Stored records
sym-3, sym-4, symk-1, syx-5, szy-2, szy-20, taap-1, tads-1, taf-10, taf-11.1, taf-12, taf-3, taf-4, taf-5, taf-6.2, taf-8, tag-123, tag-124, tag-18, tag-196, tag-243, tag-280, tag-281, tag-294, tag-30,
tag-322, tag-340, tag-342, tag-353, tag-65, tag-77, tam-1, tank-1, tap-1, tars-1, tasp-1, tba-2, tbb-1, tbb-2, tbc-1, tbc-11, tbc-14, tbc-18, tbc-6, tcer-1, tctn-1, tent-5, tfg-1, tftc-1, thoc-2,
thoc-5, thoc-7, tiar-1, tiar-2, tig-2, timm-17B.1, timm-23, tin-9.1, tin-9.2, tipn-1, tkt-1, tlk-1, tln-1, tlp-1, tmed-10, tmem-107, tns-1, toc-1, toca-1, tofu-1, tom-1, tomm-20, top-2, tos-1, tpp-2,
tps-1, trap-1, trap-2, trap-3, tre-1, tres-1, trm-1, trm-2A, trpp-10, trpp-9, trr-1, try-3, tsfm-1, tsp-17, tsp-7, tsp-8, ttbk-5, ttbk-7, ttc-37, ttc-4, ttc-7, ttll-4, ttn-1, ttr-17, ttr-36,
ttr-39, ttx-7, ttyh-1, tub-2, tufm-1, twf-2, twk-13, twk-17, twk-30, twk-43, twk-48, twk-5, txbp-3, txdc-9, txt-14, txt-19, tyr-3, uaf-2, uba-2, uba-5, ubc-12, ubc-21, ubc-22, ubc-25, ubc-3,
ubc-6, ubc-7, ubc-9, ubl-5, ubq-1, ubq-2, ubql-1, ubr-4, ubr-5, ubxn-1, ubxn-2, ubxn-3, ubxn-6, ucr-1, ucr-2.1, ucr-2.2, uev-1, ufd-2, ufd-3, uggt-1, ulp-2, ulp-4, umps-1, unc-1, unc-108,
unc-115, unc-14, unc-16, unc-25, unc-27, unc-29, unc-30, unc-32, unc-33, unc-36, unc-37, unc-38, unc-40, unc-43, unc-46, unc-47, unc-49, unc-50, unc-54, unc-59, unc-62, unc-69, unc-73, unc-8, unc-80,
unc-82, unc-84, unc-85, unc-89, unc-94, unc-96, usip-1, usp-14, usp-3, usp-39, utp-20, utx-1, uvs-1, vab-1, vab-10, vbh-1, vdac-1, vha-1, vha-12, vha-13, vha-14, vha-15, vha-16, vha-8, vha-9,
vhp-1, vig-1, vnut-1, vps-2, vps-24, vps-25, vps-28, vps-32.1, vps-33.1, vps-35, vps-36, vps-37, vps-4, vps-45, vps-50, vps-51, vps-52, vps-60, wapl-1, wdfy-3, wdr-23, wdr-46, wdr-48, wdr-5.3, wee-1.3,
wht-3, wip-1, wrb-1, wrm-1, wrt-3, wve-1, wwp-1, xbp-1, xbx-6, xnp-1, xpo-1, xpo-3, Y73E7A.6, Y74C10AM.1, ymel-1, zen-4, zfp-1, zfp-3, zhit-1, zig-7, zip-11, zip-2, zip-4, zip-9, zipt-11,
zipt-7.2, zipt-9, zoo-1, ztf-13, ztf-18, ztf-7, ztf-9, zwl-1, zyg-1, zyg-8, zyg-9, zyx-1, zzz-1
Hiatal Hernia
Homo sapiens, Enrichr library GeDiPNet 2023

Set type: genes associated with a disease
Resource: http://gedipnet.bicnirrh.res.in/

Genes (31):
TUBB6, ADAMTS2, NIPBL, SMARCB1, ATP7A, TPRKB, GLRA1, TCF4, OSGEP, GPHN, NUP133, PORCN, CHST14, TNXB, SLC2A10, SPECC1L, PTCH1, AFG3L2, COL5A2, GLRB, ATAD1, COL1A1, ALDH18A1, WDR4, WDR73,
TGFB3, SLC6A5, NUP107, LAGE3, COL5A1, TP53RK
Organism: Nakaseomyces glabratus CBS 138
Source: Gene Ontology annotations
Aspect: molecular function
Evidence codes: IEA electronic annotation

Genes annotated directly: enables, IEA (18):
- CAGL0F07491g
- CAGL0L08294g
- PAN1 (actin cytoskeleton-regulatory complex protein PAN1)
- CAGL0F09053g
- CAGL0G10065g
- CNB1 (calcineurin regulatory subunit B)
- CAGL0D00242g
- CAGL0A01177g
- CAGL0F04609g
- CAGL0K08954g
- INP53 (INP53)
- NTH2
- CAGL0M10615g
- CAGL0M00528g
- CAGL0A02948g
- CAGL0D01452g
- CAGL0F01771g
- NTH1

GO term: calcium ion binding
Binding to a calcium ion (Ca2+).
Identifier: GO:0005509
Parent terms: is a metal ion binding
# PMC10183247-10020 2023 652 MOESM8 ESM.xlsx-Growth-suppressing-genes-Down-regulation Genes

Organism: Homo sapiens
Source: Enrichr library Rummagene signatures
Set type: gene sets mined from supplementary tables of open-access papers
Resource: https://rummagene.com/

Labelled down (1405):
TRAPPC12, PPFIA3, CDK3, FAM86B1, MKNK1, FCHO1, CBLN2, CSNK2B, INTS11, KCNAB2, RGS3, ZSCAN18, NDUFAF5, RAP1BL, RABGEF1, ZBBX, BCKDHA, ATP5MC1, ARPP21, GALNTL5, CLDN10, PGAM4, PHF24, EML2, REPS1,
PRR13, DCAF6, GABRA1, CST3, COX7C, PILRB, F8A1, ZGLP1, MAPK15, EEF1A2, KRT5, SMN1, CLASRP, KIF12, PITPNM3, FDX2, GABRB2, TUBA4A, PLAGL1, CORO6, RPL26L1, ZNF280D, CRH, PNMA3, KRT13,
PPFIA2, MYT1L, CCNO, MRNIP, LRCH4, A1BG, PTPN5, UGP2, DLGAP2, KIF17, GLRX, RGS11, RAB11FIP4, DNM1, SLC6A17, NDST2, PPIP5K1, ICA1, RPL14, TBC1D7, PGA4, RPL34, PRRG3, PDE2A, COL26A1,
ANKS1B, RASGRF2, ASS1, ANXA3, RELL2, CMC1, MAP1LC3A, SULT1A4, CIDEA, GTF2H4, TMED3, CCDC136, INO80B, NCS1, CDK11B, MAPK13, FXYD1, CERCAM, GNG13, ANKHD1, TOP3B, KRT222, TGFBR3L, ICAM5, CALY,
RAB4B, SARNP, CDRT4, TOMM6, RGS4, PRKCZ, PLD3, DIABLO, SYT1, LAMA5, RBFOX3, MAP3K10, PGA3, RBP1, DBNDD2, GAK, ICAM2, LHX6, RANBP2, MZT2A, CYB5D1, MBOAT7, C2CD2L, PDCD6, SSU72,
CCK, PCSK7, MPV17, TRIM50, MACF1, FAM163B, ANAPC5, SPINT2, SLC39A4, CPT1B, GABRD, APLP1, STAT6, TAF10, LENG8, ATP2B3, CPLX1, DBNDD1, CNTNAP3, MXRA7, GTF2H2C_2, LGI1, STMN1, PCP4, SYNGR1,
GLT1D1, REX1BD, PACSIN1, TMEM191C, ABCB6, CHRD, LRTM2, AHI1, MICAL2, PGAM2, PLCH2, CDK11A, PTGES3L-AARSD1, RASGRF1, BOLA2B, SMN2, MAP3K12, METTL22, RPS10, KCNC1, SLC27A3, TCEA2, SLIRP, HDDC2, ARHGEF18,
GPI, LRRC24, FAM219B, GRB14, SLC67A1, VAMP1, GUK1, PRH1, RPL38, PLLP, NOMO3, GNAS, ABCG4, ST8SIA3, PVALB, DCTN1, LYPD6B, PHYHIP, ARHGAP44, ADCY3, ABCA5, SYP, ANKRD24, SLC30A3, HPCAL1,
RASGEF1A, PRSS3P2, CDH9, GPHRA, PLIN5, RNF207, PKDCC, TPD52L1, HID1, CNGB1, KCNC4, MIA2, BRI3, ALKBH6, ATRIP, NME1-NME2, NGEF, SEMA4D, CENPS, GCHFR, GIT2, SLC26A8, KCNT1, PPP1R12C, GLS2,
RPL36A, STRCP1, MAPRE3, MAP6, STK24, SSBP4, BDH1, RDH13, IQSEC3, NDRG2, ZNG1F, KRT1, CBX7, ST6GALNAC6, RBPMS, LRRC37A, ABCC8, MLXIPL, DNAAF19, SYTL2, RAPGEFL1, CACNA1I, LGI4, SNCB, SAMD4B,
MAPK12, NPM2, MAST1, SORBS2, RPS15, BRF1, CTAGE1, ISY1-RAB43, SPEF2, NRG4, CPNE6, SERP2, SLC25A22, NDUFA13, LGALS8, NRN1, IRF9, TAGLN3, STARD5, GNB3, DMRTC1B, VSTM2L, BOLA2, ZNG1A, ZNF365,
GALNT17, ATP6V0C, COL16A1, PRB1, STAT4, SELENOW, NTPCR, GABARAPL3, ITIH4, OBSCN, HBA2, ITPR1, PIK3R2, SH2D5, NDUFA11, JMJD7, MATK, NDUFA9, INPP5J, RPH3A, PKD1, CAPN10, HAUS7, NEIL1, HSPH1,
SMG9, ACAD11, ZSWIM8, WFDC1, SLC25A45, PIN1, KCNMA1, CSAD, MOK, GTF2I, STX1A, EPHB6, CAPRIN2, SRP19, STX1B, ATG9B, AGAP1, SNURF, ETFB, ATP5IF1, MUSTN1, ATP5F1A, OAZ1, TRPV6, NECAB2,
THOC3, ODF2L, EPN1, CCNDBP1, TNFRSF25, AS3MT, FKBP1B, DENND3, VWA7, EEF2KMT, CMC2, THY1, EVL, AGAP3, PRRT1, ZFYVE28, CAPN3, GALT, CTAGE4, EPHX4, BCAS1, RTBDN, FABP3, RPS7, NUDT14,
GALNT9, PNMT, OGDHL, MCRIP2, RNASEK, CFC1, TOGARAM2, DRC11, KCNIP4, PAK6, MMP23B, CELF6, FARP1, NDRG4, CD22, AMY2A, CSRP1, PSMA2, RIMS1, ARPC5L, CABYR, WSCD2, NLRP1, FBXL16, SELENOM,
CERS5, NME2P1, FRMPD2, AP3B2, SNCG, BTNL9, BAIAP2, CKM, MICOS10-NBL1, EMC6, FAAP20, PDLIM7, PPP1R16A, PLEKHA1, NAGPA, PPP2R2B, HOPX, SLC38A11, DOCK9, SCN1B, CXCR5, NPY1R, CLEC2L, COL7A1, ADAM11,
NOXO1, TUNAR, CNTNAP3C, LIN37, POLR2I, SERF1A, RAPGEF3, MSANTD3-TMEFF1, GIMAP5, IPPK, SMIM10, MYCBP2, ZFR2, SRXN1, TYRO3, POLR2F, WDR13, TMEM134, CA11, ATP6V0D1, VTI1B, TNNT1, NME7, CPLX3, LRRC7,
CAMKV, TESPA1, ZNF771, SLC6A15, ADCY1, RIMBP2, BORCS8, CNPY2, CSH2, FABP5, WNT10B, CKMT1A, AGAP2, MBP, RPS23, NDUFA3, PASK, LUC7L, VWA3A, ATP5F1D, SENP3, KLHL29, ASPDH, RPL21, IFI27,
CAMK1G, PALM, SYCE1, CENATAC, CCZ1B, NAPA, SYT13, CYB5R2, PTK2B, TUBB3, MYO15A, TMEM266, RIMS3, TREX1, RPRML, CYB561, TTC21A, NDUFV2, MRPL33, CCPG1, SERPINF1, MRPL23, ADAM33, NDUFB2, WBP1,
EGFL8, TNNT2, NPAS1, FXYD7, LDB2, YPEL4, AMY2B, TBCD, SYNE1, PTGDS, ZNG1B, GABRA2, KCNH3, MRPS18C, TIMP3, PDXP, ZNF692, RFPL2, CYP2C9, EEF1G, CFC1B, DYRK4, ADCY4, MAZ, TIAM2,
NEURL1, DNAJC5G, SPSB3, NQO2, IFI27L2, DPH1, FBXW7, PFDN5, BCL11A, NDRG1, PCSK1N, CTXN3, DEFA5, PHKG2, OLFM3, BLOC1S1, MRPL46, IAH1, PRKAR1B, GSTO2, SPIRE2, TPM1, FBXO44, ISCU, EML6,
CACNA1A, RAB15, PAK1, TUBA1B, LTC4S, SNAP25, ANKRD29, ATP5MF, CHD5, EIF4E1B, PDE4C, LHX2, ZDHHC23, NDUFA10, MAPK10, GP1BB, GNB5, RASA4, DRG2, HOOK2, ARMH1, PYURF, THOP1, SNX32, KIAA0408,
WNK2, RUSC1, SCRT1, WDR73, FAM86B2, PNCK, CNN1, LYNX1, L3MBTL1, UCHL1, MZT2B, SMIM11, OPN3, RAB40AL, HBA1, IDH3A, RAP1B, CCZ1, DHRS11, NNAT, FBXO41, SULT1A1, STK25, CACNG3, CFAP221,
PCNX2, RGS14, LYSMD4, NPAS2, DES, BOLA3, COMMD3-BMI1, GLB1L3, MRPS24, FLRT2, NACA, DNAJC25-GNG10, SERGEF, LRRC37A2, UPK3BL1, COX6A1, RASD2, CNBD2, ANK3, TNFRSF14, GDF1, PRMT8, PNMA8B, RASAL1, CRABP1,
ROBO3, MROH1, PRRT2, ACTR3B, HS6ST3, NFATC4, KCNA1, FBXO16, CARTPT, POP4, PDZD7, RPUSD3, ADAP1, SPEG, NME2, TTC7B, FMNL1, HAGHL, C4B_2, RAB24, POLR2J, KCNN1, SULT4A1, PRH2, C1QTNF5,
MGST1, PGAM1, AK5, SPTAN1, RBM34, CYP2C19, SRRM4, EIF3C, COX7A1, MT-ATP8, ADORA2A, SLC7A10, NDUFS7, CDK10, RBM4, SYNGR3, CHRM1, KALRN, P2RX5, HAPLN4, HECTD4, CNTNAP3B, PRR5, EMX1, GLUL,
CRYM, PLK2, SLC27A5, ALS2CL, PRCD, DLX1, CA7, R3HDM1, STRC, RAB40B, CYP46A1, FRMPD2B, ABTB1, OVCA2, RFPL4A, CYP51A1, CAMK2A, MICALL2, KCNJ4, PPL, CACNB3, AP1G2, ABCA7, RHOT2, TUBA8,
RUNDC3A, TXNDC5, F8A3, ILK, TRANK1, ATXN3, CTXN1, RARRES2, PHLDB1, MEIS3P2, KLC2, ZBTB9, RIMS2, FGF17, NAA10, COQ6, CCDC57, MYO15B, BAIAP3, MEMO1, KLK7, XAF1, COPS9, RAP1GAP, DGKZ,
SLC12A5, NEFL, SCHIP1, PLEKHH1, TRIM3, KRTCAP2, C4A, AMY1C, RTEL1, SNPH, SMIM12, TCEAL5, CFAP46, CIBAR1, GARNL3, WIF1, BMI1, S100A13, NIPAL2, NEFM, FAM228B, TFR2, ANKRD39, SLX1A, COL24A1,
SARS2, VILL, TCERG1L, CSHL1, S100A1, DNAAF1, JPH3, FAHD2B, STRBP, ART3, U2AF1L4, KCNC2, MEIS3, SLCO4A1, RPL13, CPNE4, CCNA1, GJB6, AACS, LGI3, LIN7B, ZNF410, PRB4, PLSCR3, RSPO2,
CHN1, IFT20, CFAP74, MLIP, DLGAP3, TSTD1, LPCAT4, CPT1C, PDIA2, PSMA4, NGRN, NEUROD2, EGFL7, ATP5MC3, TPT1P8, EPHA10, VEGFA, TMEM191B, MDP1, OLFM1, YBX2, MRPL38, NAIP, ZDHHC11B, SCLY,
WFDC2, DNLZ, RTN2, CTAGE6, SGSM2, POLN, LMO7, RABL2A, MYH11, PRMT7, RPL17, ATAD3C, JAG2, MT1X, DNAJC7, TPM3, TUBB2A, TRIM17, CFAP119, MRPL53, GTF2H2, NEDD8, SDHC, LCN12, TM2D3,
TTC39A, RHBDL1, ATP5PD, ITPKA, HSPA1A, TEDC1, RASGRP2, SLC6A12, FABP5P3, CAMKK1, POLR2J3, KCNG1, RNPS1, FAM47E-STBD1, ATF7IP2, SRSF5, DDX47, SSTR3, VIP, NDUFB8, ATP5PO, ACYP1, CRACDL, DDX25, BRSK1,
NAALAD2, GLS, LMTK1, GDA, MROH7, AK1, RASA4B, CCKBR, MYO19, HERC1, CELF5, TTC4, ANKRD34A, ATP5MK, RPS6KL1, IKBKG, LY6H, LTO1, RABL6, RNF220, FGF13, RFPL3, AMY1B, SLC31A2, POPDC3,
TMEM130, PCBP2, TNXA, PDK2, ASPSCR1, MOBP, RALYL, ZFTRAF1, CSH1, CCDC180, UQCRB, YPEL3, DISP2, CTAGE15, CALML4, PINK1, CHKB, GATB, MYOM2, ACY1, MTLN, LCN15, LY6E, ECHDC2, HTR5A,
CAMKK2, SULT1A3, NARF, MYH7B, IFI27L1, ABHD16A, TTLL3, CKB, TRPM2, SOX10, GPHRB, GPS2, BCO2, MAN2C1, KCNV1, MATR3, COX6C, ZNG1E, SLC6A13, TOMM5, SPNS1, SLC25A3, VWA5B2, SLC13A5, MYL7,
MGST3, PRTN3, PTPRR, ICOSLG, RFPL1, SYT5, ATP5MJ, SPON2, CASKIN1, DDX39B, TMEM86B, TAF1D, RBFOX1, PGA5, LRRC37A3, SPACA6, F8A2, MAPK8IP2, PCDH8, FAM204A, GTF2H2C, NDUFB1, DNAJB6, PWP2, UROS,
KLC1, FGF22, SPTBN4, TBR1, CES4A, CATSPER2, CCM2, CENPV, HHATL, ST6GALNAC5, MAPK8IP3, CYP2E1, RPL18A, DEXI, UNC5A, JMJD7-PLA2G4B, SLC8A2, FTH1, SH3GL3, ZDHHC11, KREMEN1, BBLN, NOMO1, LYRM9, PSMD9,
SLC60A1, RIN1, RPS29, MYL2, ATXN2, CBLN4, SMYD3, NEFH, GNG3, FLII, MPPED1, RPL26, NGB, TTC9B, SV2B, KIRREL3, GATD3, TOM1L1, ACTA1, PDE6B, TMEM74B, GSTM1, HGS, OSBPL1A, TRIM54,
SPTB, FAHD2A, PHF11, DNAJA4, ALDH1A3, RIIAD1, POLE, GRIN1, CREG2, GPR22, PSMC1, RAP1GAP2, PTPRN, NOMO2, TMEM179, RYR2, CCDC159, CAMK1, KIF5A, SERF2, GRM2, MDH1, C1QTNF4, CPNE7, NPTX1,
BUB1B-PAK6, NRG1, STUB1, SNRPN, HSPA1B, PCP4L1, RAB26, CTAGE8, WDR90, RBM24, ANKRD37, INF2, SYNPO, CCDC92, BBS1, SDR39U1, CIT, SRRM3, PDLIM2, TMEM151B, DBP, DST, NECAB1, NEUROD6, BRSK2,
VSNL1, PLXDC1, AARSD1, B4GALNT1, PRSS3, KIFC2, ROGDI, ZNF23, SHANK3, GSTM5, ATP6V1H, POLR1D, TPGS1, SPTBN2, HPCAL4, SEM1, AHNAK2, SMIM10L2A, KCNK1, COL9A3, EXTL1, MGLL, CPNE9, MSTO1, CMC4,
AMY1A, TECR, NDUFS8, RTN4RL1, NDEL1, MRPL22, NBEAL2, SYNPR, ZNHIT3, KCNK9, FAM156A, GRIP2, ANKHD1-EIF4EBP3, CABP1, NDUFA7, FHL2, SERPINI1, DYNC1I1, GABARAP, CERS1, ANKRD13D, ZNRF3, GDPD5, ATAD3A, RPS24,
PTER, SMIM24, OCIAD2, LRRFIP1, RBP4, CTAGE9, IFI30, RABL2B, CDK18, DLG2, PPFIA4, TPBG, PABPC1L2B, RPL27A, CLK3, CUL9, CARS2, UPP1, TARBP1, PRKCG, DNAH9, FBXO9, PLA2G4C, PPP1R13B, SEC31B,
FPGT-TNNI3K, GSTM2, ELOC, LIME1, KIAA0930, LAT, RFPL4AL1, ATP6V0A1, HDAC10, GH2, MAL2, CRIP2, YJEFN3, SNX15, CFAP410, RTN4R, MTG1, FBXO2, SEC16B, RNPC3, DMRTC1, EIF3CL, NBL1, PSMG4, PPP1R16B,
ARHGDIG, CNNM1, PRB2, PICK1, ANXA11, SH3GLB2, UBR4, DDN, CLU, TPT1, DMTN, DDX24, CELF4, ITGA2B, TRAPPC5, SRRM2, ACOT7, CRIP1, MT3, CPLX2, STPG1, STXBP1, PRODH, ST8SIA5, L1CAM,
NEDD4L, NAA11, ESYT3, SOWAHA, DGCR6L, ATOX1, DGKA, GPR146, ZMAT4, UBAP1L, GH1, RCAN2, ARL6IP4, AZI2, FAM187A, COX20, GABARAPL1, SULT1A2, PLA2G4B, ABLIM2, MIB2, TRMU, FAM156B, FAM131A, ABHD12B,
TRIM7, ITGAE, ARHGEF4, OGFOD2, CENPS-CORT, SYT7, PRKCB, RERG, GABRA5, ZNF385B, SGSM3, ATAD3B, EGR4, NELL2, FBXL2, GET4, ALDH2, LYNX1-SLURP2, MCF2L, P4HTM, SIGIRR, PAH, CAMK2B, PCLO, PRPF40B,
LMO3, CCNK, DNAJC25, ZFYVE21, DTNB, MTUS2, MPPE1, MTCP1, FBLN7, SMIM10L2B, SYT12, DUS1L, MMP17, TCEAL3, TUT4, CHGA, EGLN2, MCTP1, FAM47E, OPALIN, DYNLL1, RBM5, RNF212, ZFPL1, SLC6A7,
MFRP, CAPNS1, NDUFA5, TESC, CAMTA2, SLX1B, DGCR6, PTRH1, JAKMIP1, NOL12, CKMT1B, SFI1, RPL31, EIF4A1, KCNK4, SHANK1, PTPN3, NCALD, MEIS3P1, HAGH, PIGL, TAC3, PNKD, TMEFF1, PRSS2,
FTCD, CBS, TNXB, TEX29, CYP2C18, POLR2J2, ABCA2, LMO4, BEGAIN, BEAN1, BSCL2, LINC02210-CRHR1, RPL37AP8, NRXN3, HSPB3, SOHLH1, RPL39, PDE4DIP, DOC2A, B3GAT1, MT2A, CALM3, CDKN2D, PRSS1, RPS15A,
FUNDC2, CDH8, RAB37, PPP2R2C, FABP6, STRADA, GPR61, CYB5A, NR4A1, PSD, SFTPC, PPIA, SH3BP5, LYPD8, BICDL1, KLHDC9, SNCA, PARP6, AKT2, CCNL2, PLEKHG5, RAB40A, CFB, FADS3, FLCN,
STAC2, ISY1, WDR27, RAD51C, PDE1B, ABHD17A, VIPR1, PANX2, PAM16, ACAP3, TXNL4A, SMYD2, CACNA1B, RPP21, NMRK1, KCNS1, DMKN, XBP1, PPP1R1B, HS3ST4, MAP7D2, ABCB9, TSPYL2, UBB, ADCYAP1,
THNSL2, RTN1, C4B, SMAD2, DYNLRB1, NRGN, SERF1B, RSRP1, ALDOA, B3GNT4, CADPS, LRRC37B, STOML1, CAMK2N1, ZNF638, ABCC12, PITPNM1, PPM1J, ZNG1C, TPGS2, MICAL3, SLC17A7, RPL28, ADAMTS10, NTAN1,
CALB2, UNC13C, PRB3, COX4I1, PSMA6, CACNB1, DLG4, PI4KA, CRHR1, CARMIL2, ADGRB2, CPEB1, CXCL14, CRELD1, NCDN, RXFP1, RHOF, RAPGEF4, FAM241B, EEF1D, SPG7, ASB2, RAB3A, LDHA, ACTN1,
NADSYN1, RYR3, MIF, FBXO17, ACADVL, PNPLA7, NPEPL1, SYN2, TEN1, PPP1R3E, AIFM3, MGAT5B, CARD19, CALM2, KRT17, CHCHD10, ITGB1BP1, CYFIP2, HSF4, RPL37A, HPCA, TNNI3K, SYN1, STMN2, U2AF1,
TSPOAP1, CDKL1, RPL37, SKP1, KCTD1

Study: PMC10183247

**PROMPT:**
If a line in the data above holds the string "Resource", report that line.

**EXERCISE RESPONSE:**
Resource: http://gedipnet.bicnirrh.res.in/
Resource: https://rummagene.com/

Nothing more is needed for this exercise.